それは「芸術の祭典」ではない

芸術新潮は1970年の大阪万博期間中にどういう誌面を作ったのか、興味津々で読み進めたのだが、案外、拍子抜けの印象だった。1968~69年の段階では、どうなることかと緊張している感じに、かなり大きな事前特集が複数回組まれたのだが、蓋を開けてみれば、我々が動くほどのものではない、ということになったのかもしれない。芸術新潮名物の「ぴ・い・ぷ・る」欄で、私のイチオシはこれだ、みたいなお題が出されて、江藤淳以下、各界の著名人のコメントを取っているのが、ちょっと面白い遊び方だなあ、と思える程度だった。

事前に様々な情報が出たけれど、結局のところ、この万博は「芸術の祭典」ではなかった、ということでしょうか。たしかに、それはそうかもしれませんし……。

71、72年は、公害、沖縄というトピックが出るようになって、世の中の雰囲気が変わってきたんだな、ということはわかるけれど、雑誌としての盛り上がりには欠ける。
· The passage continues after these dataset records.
MXI1 (MAX interactor 1, dimerization protein) (part 1 of 7)
Homo sapiens, UniBind robust binding sites

Method: ChIP-seq peaks with a well-placed motif match, within 1000 bases of a transcription start site; from most of the collection's experiments

Genes with a site, most supported first (17489):
NOC2L, ISG15, C1orf159, ACAP3, PUSL1, MRPL20, ATAD3B, ATAD3A, NADK, GNB1, GNB1-DT, SMIM1, LRRC47, KCNAB2, NPHP4, RPL22, ICMT, ICMT-DT, ACOT7, AL031848.2, KLHL21, ENSG00000237436, CAMTA1, ENO1, ENO1-AS1,
LINC02606, TMEM201, PGD, CENPS, CENPS-CORT, AL139424.1, DFFA, SRM, UBIAD1, AGTRAP, DNAJC16, DDI2, CPLANE2, NECAP2, ENSG00000186301, CROCCP2, RCC2, ENSG00000290096, UBR4, EMC1-AS1, MRTO4, EMC1, SLC66A1, AKR7A2, KDM1A,
TEX46, HNRNPR, ID3, GALE, HMGCL, PAQR7, PAFAH2, PDIK1L, ZNF593, C1orf232, CEP85, UBXN11, DHDDS, HMGN2, NUDC, TMEM222, FAM76A, AL020997.5, RPA2, TAF12, ENSG00000229388, SRSF4, MECR, PTP4A2, LOC128031832,
KHDRBS1, TXLNA, S100PBP, YARS1, AK2, PHC2, ENSG00000233246, SMIM12, SFPQ, ADPRS, THRAP3, GNL2, AL513220.1, AIRIM, MTF1, ENSG00000230955, SF3A3, RRAGC, RRAGC-DT, PABPC4, RLF, SCMH1, AC093151.8, ENSG00000204060, ZMYND12,
PPCS, PPIH, YBX1, ENSG00000285728, SLC2A1, SLC2A1-DT, EBNA1BP2, CFAP57, MIR6733, ST3GAL3, ENSG00000236200, IPO13, ENSG00000288573, DPH2, CCDC24, SLC6A9, LOC107984948, DMAP1, ERI3, KIF2C, PLK3, EIF2B3, LINC01144, TOE1, MUTYH,
AKR1A1, PIK3R3, RAD54L, NSUN4, FAF1, CDKN2C, OSBPL9, KTI12, AL445685.1, ENSG00000285839, ORC1, PRPF38A, ZYG11A, MAGOH, MAGOH-DT, NDC1, AK4, DNAI4, MIER1, ENSG00000289394, SERBP1, LRRC40, SRSF11, SSX2IP, ZNHIT6,
PKN2, PKN2-AS1, LRRC8B, AL596214.1, RPL5, DNTTIP2, SLC71A1, ENSG00000288826, TRMT13, SASS6, WDR47, AL356488.2, SCARNA2, SARS1, PSMA5, CYB561D1, AMPD2, GNAT2, RBM15, RBM15-AS1, WDR77, ATP5PB, WNT2B, SLC16A1, ENSG00000226419,
DCLRE1B, AP4B1, NRAS, ATP1A1, TTF2, CD101-AS1, WARS2, WARS2-AS1, POLR3C, RNF115, TXNIP, MRPS21, PRPF3, CHTOP, ENSG00000271853, AL162258.2, SLC39A1, CREB3L4, UBAP2L, LTAP1, UBE2Q1, SHC1, CKS1B, THBS3-AS1, MIR92B,
THBS3, MTX1, CLK2, UBQLN4, LAMTOR2, GPATCH4, HDGF, PPOX, ENSG00000290115, MGST3, POGK, POU2F1, ENSG00000272205, MPC2, DCAF6, SLC19A2, Z99572.1, METTL13, DARS2, CENPL, COP1, ENSG00000236021, TOR3A, SMG7-AS1, IVNS1ABP,
ENSG00000273004, RO60, UCHL5, KIF14, KIF21B, AL358473.1, UBE2T, TMEM183A, SNRPE, UTP25, SLC30A1, DTL, INTS7, PPP2R5A, LINC02608, SMYD2, CENPF, RRP15, EPRS1, DUSP10, WDR26, PYCR2, ENSG00000255835, PARP1, COQ8A,
JMJD4, SNAP47, C1orf35, GUK1, NUP133, ENSG00000223635, ABCB10, URB2, TAF5L, GALNT2, PGBD5, LOC124904544, ENSG00000289057, TOMM20, MTR, EXO1, ENSG00000288723, COX20, BX323046.2, HNRNPU, BX323046.1, TFB2M, CNST, ZNF496, ZNF496-DT,
ENSG00000289728, GTPBP4, AL359878.1, WDR37, GDI2, AL596094.1, FBH1, ANKRD16, PFKFB3, PFKFB3-AS1, MCM10, SUV39H2, ENSG00000272853, DCLRE1C, RPP38, RPP38-DT, NMT2, NSUN6, ENKUR, THNSL1, PDSS1, SELENOOLP, ENSG00000279212, EPC1, ENSG00000233825,
ZNF248, ENSG00000236514, ZNF33A, ZNF33B, LOC105378268, HNRNPF, ZNF485, CAP1P2, MARCHF8, ERCC6, SGMS1, ENSG00000226200, CISD1, TFAM, CCDC6, HNRNPH3, SLC25A16, DDX21, KIFBP, SUPV3L1, PPA1, ASCC1, ANAPC16, DNAJC9, DNAJC9-AS1,
ENSG00000288559, USP54, NDST2, ENSG00000272916, ADK, AP3M1, COMTD1, POLR3A, PPIF, GLUD1, SHLD2, PTEN, NOC3L, ALDH18A1, TCTN3, FRAT2, ENSG00000225850, RRP12, AL355490.2, ZDHHC16, EXOSC1, MMS19, AVPI1, ERLIN1, ENSG00000231188,
SCD, LZTS2, PPRC1, NOLC1, PITX3, GBF1, C10orf95-AS1, TRIM8, ENSG00000272933, ARL3, SFXN2, CNNM2, LOC107984265, TAF5, PDCD11, ATP5MK, MXI1, PDCD4, ENSG00000203497, RAB11FIP2, CASC2, CACUL1, SFXN4, TIAL1, IKZF5,
ACADSB, BCCIP, UROS, STK32C, LRRC27, MTG1, SIRT3, PSMD13, PTDSS2, RNH1, MIR210, MIR210HG, SLC25A22, PANO1, POLR2L, TSPAN4, NAP1L4, NUP98, PGAP2, FHIP1B, CNGA4, RRP8, ILK, AC091564.2, MRPL17,
TMEM9B, ENSG00000254860, IPO7, WEE1, NUCB2, HPS5, GTF2H1, LDHA, PRMT3, CCDC34, DNAJC24, DCDC1, EIF3M, HIPK3, NAT10, TRIM44, CRY2, CSTPP1, MADD, SLC39A13, SLC39A13-AS1, TIMM10, CLP1, ZDHHC5, SELENOH,
ENSG00000254732, ZFP91, ENSG00000255073, ENSG00000255139, OSBP, PATL1, CCDC86, AP000777.2, PRPF19, ENSG00000257052, VPS37C, TKFC, DDB1, INCENP, AP002793.1, B3GAT3, HNRNPUL2, HNRNPUL2-BSCL2, TAF6L, AP001160.2, TMEM179B, AP001160.3, WDR74, SLC3A2, SNHG1,
SNORD25, SNORD26, NAA40, MACROD1, STIP1, ENSG00000289486, MEN1, SAC3D1, CDCA5, ZFPL1, ZNHIT2, AP003068.3, ENSG00000278952, CFL1, YIF1A, DPP3, ENSG00000255517, RBM14, RBM14-RBM4, RBM4, RBM4B, RAD9A, CDK2AP2, ENSG00000289343, NDUFV1,
NDUFV1-DT, NUDT8, UNC93B1, C11orf24, LOC105369363, IGHMBP2, MRPL21, DHCR7, DHCR7-DT, CLPB, MRPL48, PAAF1, COA4, UCP2, AP003717.4, PGM2L1, AP001085.1, MIR548AL, THAP12, GVQW3, CLNS1A, ALG8, KCTD21-AS1, NARS2, TAF1D,
BKGD, ENSG00000284057, ENDOD1, CEP57, DYNC2H1, DDX10, CFAP68, FDXACB1, ENSG00000258529, DLAT, BUD13, BUD13-DT, ZPR1, SIK3, AP000936.1, PAFAH1B2, ENSG00000254678, HMBS, H2AX, DPAGT1, ENSG00000289124, HINFP, USP2-AS1, USP2, HSPA8,
ZNF202, ENSG00000290080, CCDC15, CCDC15-DT, EI24, RPUSD4, SIRAL1, PRDM10, PRDM10-DT, VPS26B, NCAPD3, FOXM1, RHNO1, TULP3, NCAPD2, MRPL51, GAPDH, NOP2, CHD4, ENSG00000285238, COPS7A, ENSG00000288814, ENSG00000111671, RPL13P5, U47924.1,
MAGOHB, BORCS5, LOH12CR2, DDX47, BCAT1, ENSG00000255921, DNAI7, ETFRF1, AC087239.1, ENSG00000289928, SINHCAF, FLJ13224, YARS2, AC087588.3, PLEKHA8P1, ANO6, SCAF11, ENSG00000289046, SLC38A1, SLC38A2, SLC38A2-AS1, KANSL2, CACNB3, KMT2D, RHEBL1,
ENSG00000258017, SMARCD1, COX14, AC074032.1, CERS5, LARP4, SLC11A2, EIF4B, CSAD, ZNF740, ESPL1, PCBP2, CBX5, HNRNPA1, ENSG00000289154, CD63, CD63-AS1, ZC3H10, AC034102.7, ESYT1, AC034102.6, COQ10A, CS, ENSG00000257303, ENSG00000144785,
CNPY2, SPRYD4, BAZ2A, PTGES3, NEMP1, NAB2, PIP4K2C, METTL1, EEF1AKMT3, ENSG00000257921, USP15, MIR6125, RXYLT1, KICS2, ENSG00000243024, XPOT, RASSF3, SLC35E3, MDM2, NAP1L1, ATP2B1, ATP2B1-AS1, EEA1, MRPL42, CEP83,
CEP83-DT, SNRPF, SNRPF-DT, CFAP54, SLC25A3, IKBIP, UTP20, PARPBP, NT5DC3, ENSG00000257327, HSP90B1, TTC41P, MIR3652, UQCC6, POLR3B, PWP1, CORO1C, ALKBH2, UNG, MVK, MMAB, FAM222A, C12orf76, ANAPC7, TCTN1,
ATXN2, ATXN2-AS, ERP29, TMEM116, NAA25, PTPN11, DDX54, RITA1, DRC10, TPCN1, RBM19, FBXW8, PEBP1, PRKAB1, PRKAB1-AS1, BICDL1, GCN1, RPLP0, PXN-AS1, PLA2G1B, TRIAP1, GATC, DYNLL1, SRSF9, MLEC,
C12orf43, CAMKK2, ORAI1, PSMD9, ENSG00000256950, AC069503.4, DIABLO, LOC128125816, ZCCHC8, AC127002.2, ABCB9, SBNO1-AS1, DDX55, SCARB1, DHX37, SFSWAP, PUS1, ENSG00000255992, AC137590.2, EP400P1, NOC4L, DDX51, PGAM5, GOLGA3, ZNF26,
XPO4, MIPEPP3, LOC101928764, MIPEP, PCOTH, SPATA13, ENSG00000273167, MTMR6, NUP58, AL590787.1, RPL21, ENSG00000234772, ENSG00000275294, GTF3A, MTIF3, ENSG00000289827, PAN3, HMGB1, USPL1, ALG5, AKAP11, NUFIP1, GPALPP1, SLC25A30, ENSG00000251015,
KPNA3, AL136301.1, SPRYD7, ENSG00000275559, ENSG00000176124, DLEU2, ENSG00000276089, RNASEH2B, ENSG00000233672, SUGT1, SUGT1-DT, BORA, MZT1, UCHL3, ENSG00000261553, FBXL3, MYCBP2-AS1, OBI1, TGDS, UGGT2, TM9SF2, ENSG00000203441, TPP2, CUL4A, LAMP1,
CHAMP1, CCNB1IP1, PNP, METTL3, LRP10, BCL2L2, NRL, DCAF11, IPO4, AL136295.17, DHRS1, NOP9, HEATR5A, HEATR5A-DT, BAZ1A-AS1, SRP54, ENSG00000258704, NFKBIA, RPS29, LRR1, DNAAF2, VCPKMT, CDKL1, AL359397.1, MAP4K5,
ATL1, SOCS4, WDHD1, MAPK1IP1L, ATG14, TIMM9, KIAA0586, HIF1A, ENSG00000258777, SNAPC1, WDR89, LOC105370532, MTHFD1, ENSG00000234911, MAX, GPHN, SIPA1L1, DCAF4, MIDEAS, BBOF1, ENTPD5, TMED10, AL691403.2, ANGEL1, IRF2BPL,
AC007686.3, CIPC, ENSG00000259164, GSTZ1, ADCK1, RPS6KA5, DGLUCY, CCDC88C, CCDC88C-DT, PPP4R3A, GOLGA5, DDX24, IFI27L1, SNHG10, SCARNA13, GLRX5, CYP46A1, HSP90AA1, MOK, TRMT61A, ENSG00000260285, BAG5, COA8, ENSG00000256500, ATP5MJ,
ENSG00000279140, CLBA1, CDCA4, FAN1, KLF13, EMC4, DPH6, DPH6-DT, BUB1B, CCDC32, RAD51, RAD51-AS1, VPS18, INO80, RTF1, RPAP1, TP53BP1, EIF3J, EIF3J-DT, DTWD1, FAM227B, MAPK6, MAPK6-DT, MINDY2, MINDY2-DT,
absent radius
Mus musculus, Mouse Genome Informatics, Mammalian Phenotype annotations of single-gene genotypes

missing the short bone of the lateral forearm

Identifier: MP:0000553
Synonyms: absence of radius
Parent terms: is a abnormal radius morphology

Genes whose perturbation gives this phenotype (9):
- Trp63 (transformation related protein 63): Trp63<tm1Fmc>/Trp63<tm1Fmc> PMID:10227294; Trp63<tm2Brd>/Trp63<tm2Brd> PMID:10227293; Trp63<tm1Brd>/Trp63<tm1Brd> PMID:10227293
- Hotair (HOX transcript antisense RNA (non-protein coding)): Hotair<tm1.1Hyc>/Hotair<tm1.1Hyc> PMID:24075995
- Gli3 (GLI-Kruppel family member GLI3): Gli3<Xt>/Gli3<Xt> PMID:6049666
- Sp8 (trans-acting transcription factor 8): Sp8<tm1Smb>/Sp8<tm1Smb> PMID:14526104
- Morc2a (microrchidia 2A): Morc2a<em1(IMPC)Wtsi>/Morc2a<em1(IMPC)Wtsi>
- Tfap2a (transcription factor AP-2, alpha): Tfap2a<tm1Will>/Tfap2a<tm1Will> PMID:8622766; Tfap2a<tm1Jae>/Tfap2a<tm1Jae> PMID:8622765
- Rdh10 (retinol dehydrogenase 10 (all-trans)): Rdh10<trex>/Rdh10<trex> PMID:17473173
- Fgf10 (fibroblast growth factor 10): Fgf10<tm1Ska>/Fgf10<tm1Ska> PMID:9916808
- Rspo2 (R-spondin 2): Rspo2<ftls>/Rspo2<ftls> PMID:12782276; Rspo2<ftls>/Rspo2<ftls> PMID:22610508
Gene set: Lichen planus follicularis
Species: Homo sapiens
Database: Enrichr library Rare Diseases AutoRIF Gene Lists
Set type: genes associated with a disease
Resource: https://amp.pharm.mssm.edu/geneshot/

Genes (17):
- AGA (aspartylglucosaminidase)
- AIDA (axin interactor, dorsalization associated)
- CD1A (CD1a molecule)
- CD200 (CD200 molecule)
- CLPP (caseinolytic mitochondrial matrix peptidase proteolytic subunit)
- CXCL9 (C-X-C motif chemokine ligand 9)
- CXCR3 (C-X-C motif chemokine receptor 3)
- DR1 (down-regulator of transcription 1)
- FES (FES proto-oncogene, tyrosine kinase)
- HLA-DQB1 (major histocompatibility complex, class II, DQ beta 1)
- HLA-DRB1 (major histocompatibility complex, class II, DR beta 1)
- ITCH (itchy E3 ubiquitin protein ligase)
- LPP (LIM domain containing preferred translocation partner in lipoma)
- MX1 (MX dynamin like GTPase 1)
- PDC (phosducin)
- PHLDA1 (pleckstrin homology like domain family A member 1)
- TGFB1 (transforming growth factor beta 1)
Phenotype: Abnormality of the vertebral spinous processes
Species: Homo sapiens
Database: Human Phenotype Ontology gene annotations
Identifier: HP:0008516
Parent terms: is a Abnormal vertebral body morphology

Genes with this phenotype in their diseases (2):
- CDH11 (cadherin 11): Branchioskeletogenital syndrome (ORPHA:1299, very frequent)
- CYP27A1 (cytochrome P450 family 27 subfamily A member 1): Cerebrotendinous xanthomatosis (ORPHA:909, occasional)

「芸術」というアングルでのジャーナリズムが難しい時代に入りつつあるのかなあ、という感じがある。

音楽関係の記事が、もっぱら洋楽の「演奏」と「録音」の話題になっていく傾向は1960年代後半からのことだが、ますます顕著になりつつあるようだ。オーディオ器機や新譜レコードの広告は華やかに増えているけれど……。